India supported the 3 concepts, including value creation, taxation where economic activity takes place, and revenue generation, citing that they were measures that could be used to measure how fair, a share of taxing rights is. Kenya, expressed a preference to use the approach of the Terms of Reference; however, if the commitment was to be further elaborated, Kenya was in support of the three factors however Kenya pointed out the need to include ‘fair allocation of taxing rights ‘within the commitment. Additionally, in support of the concerns highlighted by civil society on the word ‘especially’ and how this could limit taxation to only corporates, Kenya insisted on replacing the word with ‘including’. Ghana and Cameroon were in support of these positions. Nigeria cautioned that the INC was not at the drafting stage, but appreciated that the statement captured the essence of what the commitment should cover. Additionally, Nigeria cautioned against the use of language in the Compromiso de Sevilla (Financing for Development 2025 outcome document) highlighting that the mandate of the INC (intergovernmental negotiating committee) came from the UN General Resolutions 78/230 and 79/235 and therefore, the INC should not feel pressured to use the language of the provisions therein.  

Mutual Administrative Assistance and Exchange of Information   

The co-chair of the workstream directed Member States to provide feedback on challenges that they faced in providing and receiving information through the exchange of information.  

Nigeria highlighted that from the African Group's perspective, this was a cross-cutting issue as the exchange of information had implications for the fair allocation of taxing rights. Where information is not available, taxation is almost impossible to do. Nigeria expounded on 3 main issues that particularly affect developing countries, amongst African countries. These include:  

  1. The limited treaty network of many of these countries
  2. The high costs required of these countries in order to meet the standards under the Global Forum, since setting up the structural components can be quite costly for least developed tax administrations.
  3. The peer review mechanisms do not look at the capacity and capability of many tax administrations. Therefore, many countries with smaller and less capacitated tax administrations are unable to meet the standards and access information.  

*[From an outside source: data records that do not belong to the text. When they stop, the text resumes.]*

# Cardiolipin Biosynthesis CL(16:0/16:1(9Z)/20:5(5Z,8Z,11Z,14Z,17Z)/20:2(11Z,14Z)) (SMP0664261)

Organism: Rattus norvegicus
Category: Metabolite Pathway / Metabolic
Propagated by homology from SMP0223747

## Description
Cardiolipin (CL) is an important component of the inner mitochondrial membrane where it constitutes about 20% of the total lipid composition. It is essential for the optimal function of numerous enzymes that are involved in mitochondrial energy metabolism (Wikipedia). Cardiolipin biosynthesis occurs mainly in the mitochondria, but there also exists an alternative synthesis route for CDP-diacylglycerol that takes place in the endoplasmic reticulum. This second route may supplement this pathway. All membrane-localized enzymes are coloured dark green in the image. First, dihydroxyacetone phosphate (or glycerone phosphate) from glycolysis is used by the cytosolic enzyme glycerol-3-phosphate dehydrogenase [NAD(+)] to synthesize sn-glycerol 3-phosphate. Second, the mitochondrial outer membrane enzyme glycerol-3-phosphate acyltransferase esterifies an acyl-group to the sn-1 position of sn-glycerol 3-phosphate to form 1-acyl-sn-glycerol 3-phosphate (lysophosphatidic acid or LPA). Third, the enzyme 1-acyl-sn-glycerol-3-phosphate acyltransferase converts LPA into phosphatidic acid (PA or 1,2-diacyl-sn-glycerol 3-phosphate) by esterifying an acyl-group to the sn-2 position of the glycerol backbone. PA is then transferred to the inner mitochondrial membrane to continue cardiolipin synthesis. Fourth, magnesium-dependent phosphatidate cytidylyltransferase catalyzes the conversion of PA into CDP-diacylglycerol. Fifth, CDP-diacylglycerol--glycerol-3-phosphate 3-phosphatidyltransferase synthesizes phosphatidylglycerophosphate (PGP). Sixth, phosphatidylglycerophosphatase and protein-tyrosine phosphatase dephosphorylates PGP to form phosphatidylglycerol (PG). Last, cardiolipin synthase catalyzes the synthesis of cardiolipin by transferring a phosphatidyl group from a second CDP-diacylglycerol to PG. It requires a divalent metal cation cofactor.

## References
PMID 15057822, PMID 22673903, PMID 15489334, PMID 15632090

Lesotho, speaking as a smaller jurisdiction, aligned with the observations made by Nigeria. Zambia aligned with the position of Nigeria. Kenya, in support of Nigeria, cautioned, that this was not just a matter of lack of capacity. Despite Kenya investing in the legal frameworks and the structural components, Kenya highlighted that it still faced issues with receiving information. Therefore, despite meeting the standards, they were still unable to receive information. Kenya highlighted its preference to have mutual administrative assistance as a commitment, aligning with the Terms of Reference.  

Day 4: 7 August 2025 

There were no plenary sessions on the 7th of August 2025.  

 Day 5: 8 August  2025 

Taxation of High Net Worth Individuals  

Member States discussed other proposed commitments for the UN Framework Convention on International Tax Cooperation. Member States were directed to discuss what the barriers were towards effective taxation of high net worth individuals.  

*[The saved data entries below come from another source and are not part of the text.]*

Reaction sequence 11
1. beta-D-Glucose 6-phosphate <=> D-Glucono-1,5-lactone 6-phosphate. Reaction R02736 (zwf), as in step 1 of reaction sequence 6. Alternatively: beta-D-Glucose 6-phosphate + NAD+ <=> D-Glucono-1,5-lactone 6-phosphate + NADH + H+ (R10907, EC 1.1.1.363). Catalysed by glucose-6-phosphate 1-dehydrogenase: zwf.
2. D-Glucono-1,5-lactone 6-phosphate <=> 6-Phospho-D-gluconate. Reaction R02035 (pgl), as in step 2 of reaction sequence 6.
3. 6-Phospho-D-gluconate <=> D-Ribulose 5-phosphate. Reaction R01528 or R10221. No gene of this genome is placed on this step.
4. D-Ribulose 5-phosphate <=> D-Xylulose 5-phosphate. Reaction R01529 (rpe), as in step 4 of reaction sequence 5.
5. From the product of step 3: D-Ribulose 5-phosphate <=> D-Ribose 5-phosphate. Reaction R01056 (rpiA, OM794_15595), as in step 5 of reaction sequence 5.
6. D-Ribose 5-phosphate + D-Xylulose 5-phosphate <=> Sedoheptulose 7-phosphate + D-Glyceraldehyde 3-phosphate. Reaction R01641 (tkt), as in step 3 of reaction sequence 5.
7. Sedoheptulose 7-phosphate + D-Glyceraldehyde 3-phosphate <=> D-Erythrose 4-phosphate + D-Fructose 6-phosphate. Reaction R08575 (tal), as in step 2 of reaction sequence 5.
8. D-Erythrose 4-phosphate + D-Xylulose 5-phosphate <=> D-Fructose 6-phosphate + D-Glyceraldehyde 3-phosphate. Reaction R01067 (tkt), as in step 1 of reaction sequence 5.
9. D-Fructose 6-phosphate <=> alpha-D-Glucose 6-phosphate. alpha-D-Glucose 6-phosphate <=> D-Fructose 6-phosphate (R13199, EC 5.3.1.9). Catalysed by glucose-6-phosphate isomerase: pgi (OM794_07860), pgi (OM794_13265).
10. alpha-D-Glucose 6-phosphate <=> beta-D-Glucose 6-phosphate (R02739, EC 5.1.3.15, 5.3.1.9). Catalysed by glucose-6-phosphate 1-epimerase: OM794_06170; glucose-6-phosphate isomerase: pgi.

Reaction sequence 12
1. Acetyl-CoA <=> Pyruvate. Reaction R01196 or R10866. No gene of this genome is placed on this step.
2. Pyruvate <=> Phosphoenolpyruvate. ATP + Pyruvate + H2O <=> AMP + Phosphoenolpyruvate + Orthophosphate (R00199, EC 2.7.9.2). Catalysed by pyruvate, water dikinase: ppsA (OM794_11940).
3. Phosphoenolpyruvate <=> Oxaloacetate. Orthophosphate + Oxaloacetate <=> H2O + Phosphoenolpyruvate + CO2 (R00345, EC 4.1.1.31). Catalysed by phosphoenolpyruvate carboxylase: ppc (OM794_08870).
4. Oxaloacetate <=> (S)-Malate. Reaction R00342 (OM794_07050), as in step 8 of reaction sequence 3.
5. (S)-Malate <=> Fumarate. Reaction R01082 (OM794_10775, OM794_12075), as in step 7 of reaction sequence 3.
6. Fumarate <=> Succinate. Reaction R02164 (sdhA, OM794_06045, sdhC, sdhD, frdA, OM794_19390), as in step 6 of reaction sequence 3.
7. Succinate <=> Succinyl-CoA. ATP + Succinate + CoA <=> ADP + Orthophosphate + Succinyl-CoA (R00405, EC 6.2.1.5). Catalysed by succinyl-CoA synthetase alpha subunit: sucD (OM794_06070).
8. Succinyl-CoA <=> 2-Oxoglutarate. Reaction R01197. No gene of this genome is placed on this step.
9. 2-Oxoglutarate <=> Isocitrate. Isocitrate + NADP+ <=> 2-Oxoglutarate + CO2 + NADPH + H+ (R00267, EC 1.1.1.42). Catalysed by isocitrate dehydrogenase: OM794_06280.
10. Isocitrate <=> cis-Aconitate. Isocitrate <=> cis-Aconitate + H2O (R01900, EC 4.2.1.3). Catalysed by aconitate hydratase A / 2-methylisocitrate dehydratase: acnA.
11. cis-Aconitate <=> Citrate. Citrate <=> cis-Aconitate + H2O (R01325, EC 4.2.1.3). Catalysed by aconitate hydratase A / 2-methylisocitrate dehydratase: acnA.
12. Citrate <=> (3S)-Citryl-CoA. Reaction R01322. No gene of this genome is placed on this step.
13. (3S)-Citryl-CoA <=> Oxaloacetate + Acetyl-CoA. Reaction R00354. No gene of this genome is placed on this step.

Reaction sequence 13
1. Phenylacetic acid <=> Phenylacetyl-CoA. ATP + Phenylacetic acid + CoA <=> AMP + Diphosphate + Phenylacetyl-CoA (R02539, EC 6.2.1.30). Catalysed by phenylacetate-CoA ligase: paaF (OM794_20635).
2. Phenylacetyl-CoA <=> 2-(1,2-Epoxy-1,2-dihydrophenyl)acetyl-CoA. Phenylacetyl-CoA + Oxygen + NADPH + H+ <=> 2-(1,2-Epoxy-1,2-dihydrophenyl)acetyl-CoA + H2O + NADP+ (R09838, EC 1.14.13.149). Catalysed by ring-1,2-phenylacetyl-CoA epoxidase subunit PaaA: paaA (OM794_20640); ring-1,2-phenylacetyl-CoA epoxidase subunit PaaB: paaB (OM794_20645); ring-1,2-phenylacetyl-CoA epoxidase subunit PaaC: paaC (OM794_20650); ring-1,2-phenylacetyl-CoA epoxidase subunit PaaD: paaJ (OM794_20655); ring-1,2-phenylacetyl-CoA epoxidase subunit PaaE: paaK (OM794_20660).
3. 2-(1,2-Epoxy-1,2-dihydrophenyl)acetyl-CoA <=> 2-Oxepin-2(3H)-ylideneacetyl-CoA (R09837, EC 5.3.3.18). Catalysed by 2-(1,2-epoxy-1,2-dihydrophenyl)acetyl-CoA isomerase: paaG (OM794_20625).
4. 2-Oxepin-2(3H)-ylideneacetyl-CoA <=> 3-Oxo-5,6-dehydrosuberyl-CoA semialdehyde. 2-Oxepin-2(3H)-ylideneacetyl-CoA + H2O <=> 3-Oxo-5,6-dehydrosuberyl-CoA semialdehyde (R09836, EC 3.3.2.12). Catalysed by oxepin-CoA hydrolase / 3-oxo-5,6-dehydrosuberyl-CoA semialdehyde dehydrogenase: paaZ (OM794_20665).
5. 3-Oxo-5,6-dehydrosuberyl-CoA semialdehyde <=> 3-Oxo-5,6-dehydrosuberyl-CoA. 3-Oxo-5,6-dehydrosuberyl-CoA semialdehyde + NADP+ + H2O <=> 3-Oxo-5,6-dehydrosuberyl-CoA + NADPH + H+ (R09820, EC 1.2.1.91). Catalysed by oxepin-CoA hydrolase / 3-oxo-5,6-dehydrosuberyl-CoA semialdehyde dehydrogenase: paaZ.
6. 3-Oxo-5,6-dehydrosuberyl-CoA <=> 5-Carboxy-2-pentenoyl-CoA. 3-Oxo-5,6-dehydrosuberyl-CoA + CoA <=> 5-Carboxy-2-pentenoyl-CoA + Acetyl-CoA (R09839, EC 2.3.1.223). Catalysed by 2-(1,2-epoxy-1,2-dihydrophenyl)acetyl-CoA isomerase: paaG.
7. 5-Carboxy-2-pentenoyl-CoA <=> (3S)-3-Hydroxyadipyl-CoA. 5-Carboxy-2-pentenoyl-CoA + H2O <=> (3S)-3-Hydroxyadipyl-CoA (R06942, EC 4.2.1.17). Catalysed by 3-hydroxyacyl-CoA dehydrogenase / enoyl-CoA hydratase / 3-hydroxybutyryl-CoA epimerase / enoyl-CoA isomerase: fadB (OM794_13500).
8. (3S)-3-Hydroxyadipyl-CoA <=> 3-Oxoadipyl-CoA. (3S)-3-Hydroxyadipyl-CoA + NAD+ <=> 3-Oxoadipyl-CoA + NADH + H+ (R06941, EC 1.1.1.157, 1.1.1.35). Catalysed by 3-hydroxybutyryl-CoA dehydrogenase: OM794_05740, OM794_11505, OM794_22090; 3-hydroxyacyl-CoA dehydrogenase / enoyl-CoA hydratase / 3-hydroxybutyryl-CoA epimerase / enoyl-CoA isomerase: fadB.
9. 3-Oxoadipyl-CoA <=> Succinyl-CoA. Succinyl-CoA + Acetyl-CoA <=> CoA + 3-Oxoadipyl-CoA (R00829, EC 2.3.1.16, 2.3.1.174). Catalysed by acetyl-CoA acyltransferase: fadA (OM794_13495); 3-oxoadipyl-CoA thiolase: pcaF (OM794_22425).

Nigeria highlighted the difficulties of taxing politically exposed persons, as in many developing countries, the wealthy also have political power. Cameroon pointed out the importance of the exchange of information for the taxation of HNWI. Highlighting that the relevant information in order to effectively tax HNWI is often held abroad. Hence, ineffective exchange of information frameworks are a significant barrier. Côte d’Ivoire, highlighted the use of tax havens, hybrid mechanisms, and other sophisticated arrangements as major barriers towards taxing HNWI. They highlighted that tax competition often promotes capital flight, leading to a situation whereby national measures are rendered ineffective. The ideological opposition between wealth tax and freedom of enterprise often slows progress as well. Lastly, political challenges hinder the taxation of HNWI. Kenya highlighted the importance of beneficial ownership; however, they said that in practice, it has been very difficult to track the ultimate beneficial owner due to the use of complex structures, particularly in the case of trusts. Zambia highlighted the lack of information as one of the major barriers, emphasizing that this was also a problem of limitations with sharing information at the inter-agency level, leading to siloed information.  

Effective mutual administrative assistance 

Member States were directed to provide input on what their country’s experience was with assistance in tax collection and what they believed the Framework Convention should address in this respect. 

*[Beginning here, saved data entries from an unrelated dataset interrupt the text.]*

Cardiolipin Biosynthesis CL(16:0/14:0/20:5(5Z,8Z,11Z,14Z,17Z)/22:5(7Z,10Z,13Z,16Z,19Z)) (SMP0205811)

Organism: Homo sapiens
Category: Metabolite Pathway / Metabolic

Summary:
Cardiolipin (CL) is an important component of the inner mitochondrial membrane where it constitutes about 20% of the total lipid composition. It is essential for the optimal function of numerous enzymes that are involved in mitochondrial energy metabolism (Wikipedia). Cardiolipin biosynthesis occurs mainly in the mitochondria, but there also exists an alternative synthesis route for CDP-diacylglycerol that takes place in the endoplasmic reticulum. This second route may supplement this pathway. All membrane-localized enzymes are coloured dark green in the image. First, dihydroxyacetone phosphate (or glycerone phosphate) from glycolysis is used by the cytosolic enzyme glycerol-3-phosphate dehydrogenase [NAD(+)] to synthesize sn-glycerol 3-phosphate. Second, the mitochondrial outer membrane enzyme glycerol-3-phosphate acyltransferase esterifies an acyl-group to the sn-1 position of sn-glycerol 3-phosphate to form 1-acyl-sn-glycerol 3-phosphate (lysophosphatidic acid or LPA). Third, the enzyme 1-acyl-sn-glycerol-3-phosphate acyltransferase converts LPA into phosphatidic acid (PA or 1,2-diacyl-sn-glycerol 3-phosphate) by esterifying an acyl-group to the sn-2 position of the glycerol backbone. PA is then transferred to the inner mitochondrial membrane to continue cardiolipin synthesis. Fourth, magnesium-dependent phosphatidate cytidylyltransferase catalyzes the conversion of PA into CDP-diacylglycerol. Fifth, CDP-diacylglycerol--glycerol-3-phosphate 3-phosphatidyltransferase synthesizes phosphatidylglycerophosphate (PGP). Sixth, phosphatidylglycerophosphatase and protein-tyrosine phosphatase dephosphorylates PGP to form phosphatidylglycerol (PG). Last, cardiolipin synthase catalyzes the synthesis of cardiolipin by transferring a phosphatidyl group from a second CDP-diacylglycerol to PG. It requires a divalent metal cation cofactor.

Reactions among these elements:
1. Dihydroxyacetone phosphate + NADH => Glycerol 3-phosphate + NAD; catalyst: Glycerol-3-phosphate dehydrogenase [NAD(+)], cytoplasmic (GPD1)

Proteins:
Glycerol-3-phosphate dehydrogenase [NAD(+)], cytoplasmic (GPD1, P21695); 1-Acyl-sn-glycerol-3-phosphate acyltransferase epsilon (AGPAT5, Q9NUQ2); Phosphatidate cytidylyltransferase 2 (CDS2, O95674); CDP-diacylglycerol--glycerol-3-phosphate 3-phosphatidyltransferase, mitochondrial (PGS1, Q32NB8); Phosphatidylglycerophosphatase and protein-tyrosine phosphatase 1 (PTPMT1, Q8WUK0); Cardiolipin synthase (CRLS1, Q9UJA2); Glycerol-3-phosphate acyltransferase

Genes in the diagram:
GPAM

Metabolites:
CDP-DG(16:0/14:0); Coenzyme A; Cytidine monophosphate; Cytidine triphosphate; Dihydroxyacetone phosphate; Glycerol 3-phosphate; Hydrogen Ion; LysoPA(16:0/0:0); NAD; NADH; PA(16:0/14:0); PG(16:0/16:0); PGP(16:0/14:0); Phosphate; Pyrophosphate; Tetradecanoyl-CoA ; Water

References:
PMID 16678169, PMID 21173190, PMID 22409430, PMID 16460752, PMID 24549054, PMID 7772607, PMID 14702039, PMID 17974005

Zambia, Ghana, and Lesotho highlighted that one of the major issues was the lack of a clause of mutual administrative assistance within many tax treaties, and even when this clause existed, there were reservations, thus affecting its effectiveness. Furthermore, Nigeria pointed out the lack of a domestic enabling legal framework that allows the tax authority to work towards assistance in tax collection. Kenya and Ghana supported the elimination of reservations in multilateral frameworks so that mutual administrative assistance can take place more effectively.  

Member States moved to the formal session, and the Chair officially closed the First Substantive Session of the INC on the UN Framework Convention on International Tax Cooperation.  

Day 6: 11 August 2025  

The Second Substantive Session of the Intergovernmental Negotiating Committee (INC) on the United Nations Framework Convention on International Tax Cooperation began on 11 August 2025. Two meetings were held to discuss Protocol 1 on Taxation of income derived from the provision of cross-border services in an increasingly digitalized and globalized economy.  

In the first meeting of the session, statements were made by Member States. Ghana, on behalf of the African Group, emphasized the need to avoid the reinforcement of existing imbalances, the need to level the playing field, and promote equity and tax sovereignty. Also, any solution to the taxation of digital services should be future-proof, include a broad range of services and revenues collected where economic activity takes place. On protocol 2, the African Group called for a fair, accessible, and balanced dispute resolution framework, with strong safeguards and regionally adaptable compliance models. They stated that all members should engage with the protocol with a shared commitment to justice and want a framework that serves all nations.  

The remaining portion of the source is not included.